**WHAT YOU ARE ASKED TO DO**
Once the line containing "- BCA37_14520: methylmalonyl-CoA" is found, retype it and each line after it through the last entry below, word for word, and nothing else.

Collection entries:
• • •

Leucine biosynthesis, 2-oxoisovalerate => 2-oxoisocaproate (module M00432, complete in this genome):
1) 3-Methyl-2-oxobutanoic acid + Acetyl-CoA <=> alpha-Isopropylmalate. alpha-Isopropylmalate + CoA <=> Acetyl-CoA + 3-Methyl-2-oxobutanoic acid + H2O (R01213, EC 2.3.3.13). Catalysed by 2-isopropylmalate synthase: CL52_04850, CL52_06130.
2) alpha-Isopropylmalate <=> (2R,3S)-3-Isopropylmalate. alpha-Isopropylmalate <=> 2-Isopropylmaleate + H2O (R03968, EC 4.2.1.33). Catalysed by 3-isopropylmalate/(R)-2-methylmalate dehydratase large subunit: CL52_11715; 3-isopropylmalate/(R)-2-methylmalate dehydratase small subunit: CL52_11710. Then: (2R,3S)-3-Isopropylmalate <=> 2-Isopropylmaleate + H2O (R04001, EC 4.2.1.33). Catalysed by 3-isopropylmalate/(R)-2-methylmalate dehydratase large subunit: CL52_11715; 3-isopropylmalate/(R)-2-methylmalate dehydratase small subunit: CL52_11710.
3) (2R,3S)-3-Isopropylmalate => 4-Methyl-2-oxopentanoate. (2R,3S)-3-Isopropylmalate + NAD+ <=> (2S)-2-Isopropyl-3-oxosuccinate + NADH + H+ (R04426, EC 1.1.1.85). Catalysed by 3-isopropylmalate dehydrogenase: CL52_11705. Then: 4-Methyl-2-oxopentanoate + CO2 <=> (2S)-2-Isopropyl-3-oxosuccinate (R01652). Non-enzymatic.

dTDP-L-Rha biosynthesis, Glc-1P => dTDP-L-Rha (module M00793, complete in this genome):
1) D-Glucose 1-phosphate <=> dTDP-glucose. dTTP + D-Glucose 1-phosphate <=> Diphosphate + dTDP-glucose (R02328, EC 2.7.7.24). Catalysed by glucose-1-phosphate thymidylyltransferase: CL52_20170.
2) dTDP-glucose <=> dTDP-4-oxo-6-deoxy-D-glucose. dTDP-glucose <=> dTDP-4-oxo-6-deoxy-D-glucose + H2O (R06513, EC 4.2.1.46). Catalysed by dTDP-glucose 4,6-dehydratase: CL52_20165.
3) dTDP-4-oxo-6-deoxy-D-glucose <=> dTDP-4-dehydro-beta-L-rhamnose (R06514, EC 5.1.3.13). Catalysed by dTDP-4-dehydrorhamnose 3,5-epimerase: CL52_20175.
4) dTDP-4-dehydro-beta-L-rhamnose <=> dTDP-L-rhamnose. dTDP-L-rhamnose + NADP+ <=> dTDP-4-dehydro-beta-L-rhamnose + NADPH + H+ (R02777, EC 1.1.1.133). Catalysed by dTDP-4-dehydrorhamnose reductase: CL52_04620, CL52_17540, CL52_20180.

Phenylalanine biosynthesis, chorismate => phenylpyruvate => phenylalanine (module M00024, complete in this genome):
1) Chorismate <=> Prephenate (R01715, EC 5.4.99.5). Catalysed by chorismate mutase / prephenate dehydratase: CL52_07875.
2) Prephenate <=> Phenylpyruvate. Prephenate <=> Phenylpyruvate + H2O + CO2 (R01373, EC 4.2.1.51). Catalysed by chorismate mutase / prephenate dehydratase: CL52_07875.
partial TCA cycle (obligate autotrophs) in Parasutterella excrementihominis YIT 11859
Subsystem of Generated by homology with MetaCyc database (JunGeng/Microbiota-D3), a genome-scale metabolic model of Parasutterella excrementihominis YIT 11859. It holds 3 reactions and 9 genes.

reaction | equation | compartment | EC | gene rule | PMID
FUMHYDR-RXN: fumarase;fumarate hydratase;fumarase C;fumarase A;fumarase B | (S)-malate <=> fumarate + H2O | system | 4.2.1.2 | HMPREF9439_RS00650 [WP_008863330.1] or HMPREF9439_RS02545 [WP_008863587.1] or HMPREF9439_RS03885 [WP_008863780.1] or HMPREF9439_RS03905 [WP_008863784.1] or HMPREF9439_RS03910 [WP_008863785.1] or HMPREF9439_RS06805 [WP_008864280.1] | -
SUCCCOASYN-RXN: succinyl-CoA synthetase (ADP-forming);succinate-CoA ligase;Succinyl-CoA ligase;succinyl-CoA ligase | ATP + CoA + succinate <=> ADP + phosphate + succinyl-CoA | system | 6.2.1.5 | sucD [WP_008864527.1] or sucC [WP_008864528.1] | -
MALATE-DEH-RXN: malate dehydrogenase;malate dehydrogenase (NAD-linked);malate dehydrogenase (NAD) | (S)-malate + NAD+ <=> NADH + oxaloacetate + H+ | system | 1.1.1.37 | HMPREF9439_RS05895 [WP_008864143.1] | -
- D-Galactose [periplasm] + ATP [cytoplasm] + H2O [cytoplasm] => H+ [cytoplasm] + ADP [cytoplasm] + Phosphate [cytoplasm] + D-Galactose [cytoplasm]. D-galactose transport via ABC system (periplasm) (EC 3.6.3.17), encoded by fig|222.466.peg.2819 and fig|222.466.peg.2820.
- H+ [periplasm] + Guanine [periplasm] => H+ [cytoplasm] + Guanine [cytoplasm]. Guanine transport in via proton symport (periplasm), encoded by fig|222.466.peg.1669.
- ATP [cytoplasm] + Aerobactin [periplasm] + H2O [cytoplasm] => H+ [cytoplasm] + ADP [cytoplasm] + Phosphate [cytoplasm] + Aerobactin [cytoplasm]. Aerobactin transport via ABC system (periplasm), encoded by fig|222.466.peg.2390 or fig|222.466.peg.4791.
- Arsenite [cytoplasm] + ATP [cytoplasm] + H2O [cytoplasm] => H+ [cytoplasm] + ADP [cytoplasm] + Phosphate [cytoplasm] + Arsenite [periplasm]. Arsenite efflux via ATP hydrolysis (periplasm) (EC 3.6.3.16), encoded by fig|222.466.peg.2953.
- Hydrogen sulfide [cytoplasm] => Hydrogen sulfide [periplasm]. H2s transport (periplasm), encoded by spontaneous.
- Phosphoenolpyruvate [cytoplasm] + Cellobiose [extracellular] => 6-Phospho-beta-D-glucosyl-(1,4)-D-glucose [cytoplasm] + Pyruvate [cytoplasm]. Cellobiose transport via PEPPyr PTS, encoded by fig|222.466.peg.5901 and fig|222.466.peg.2297.
- D-Mannose [periplasm] + Phosphoenolpyruvate [cytoplasm] => D-Mannose 6-phosphate [cytoplasm] + Pyruvate [cytoplasm]. D-mannose transport via PEP:Pyr PTS (periplasm), encoded by fig|222.466.peg.5901.
- Maltose [periplasm] + Phosphoenolpyruvate [cytoplasm] => Maltose 6'-phosphate [cytoplasm] + Pyruvate [cytoplasm]. Maltose transport via PEP:Pyr PTS (periplasm), encoded by fig|222.466.peg.5901.
- ATP [cytoplasm] + H2O [cytoplasm] + D-Glucose [periplasm] => H+ [cytoplasm] + ADP [cytoplasm] + Phosphate [cytoplasm] + D-Glucose [cytoplasm]. D-glucose transport via ABC system (periplasm) (EC 3.6.3.17), encoded by fig|222.466.peg.2820 and fig|222.466.peg.2819.
- H+ [periplasm] + L-Homoserine [cytoplasm] => H+ [cytoplasm] + L-Homoserine [periplasm]. L-homoserineserine efflux via proton symport, encoded by fig|222.466.peg.1511 or fig|222.466.peg.1515 or fig|222.466.peg.882 or fig|222.466.peg.846 or fig|222.466.peg.814 or fig|222.466.peg.50 or fig|222.466.peg.5785 or fig|222.466.peg.3554 or fig|222.466.peg.3033 or fig|222.466.peg.1515 or fig|222.466.peg.1441 or fig|222.466.peg.1441.
- O-Acetyl-L-serine [cytoplasm] => O-Acetyl-L-serine [periplasm]. O-Acetyl-L-serine export via facilitated transport, encoded by fig|222.466.peg.50 or fig|222.466.peg.989.
- L-Ornithine <=> L-Proline. L-Ornithine <=> L-Proline + Ammonia (R00671, EC 4.3.1.12). Catalysed by ornithine cyclodeaminase: DU99_26935.
A KEGG organism pathway
Organism: Mycobacterium sp. djl-10 (Prokaryotes > Bacteria > Actinomycetota > Mycobacterium)
Only part of this genome's gene assignments is listed here.

Interactions and regulation (reference wiring, genes placed by orthology):
- Cobamide coenzyme activates BCA37_14515 [MUT]/BCA37_14520 [MUT].

Genes:
- BCA37_19000: methionine synthase [K00548; EC 2.1.1.13]
- BCA37_14515: methylmalonyl-CoA mutase [K01847; EC 5.4.99.2]
- BCA37_14520: methylmalonyl-CoA mutase [K01847; EC 5.4.99.2]

The pathway described above: Cobalamin transport and metabolism - Mycobacterium sp. djl-10
KEGG pathway myj04980
Class: Organismal Systems > Digestive system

• • •

**OUTPUT OF THE TASK**
- BCA37_14520: methylmalonyl-CoA mutase [K01847; EC 5.4.99.2]

The pathway described above: Cobalamin transport and metabolism - Mycobacterium sp. djl-10
KEGG pathway myj04980
Class: Organismal Systems > Digestive system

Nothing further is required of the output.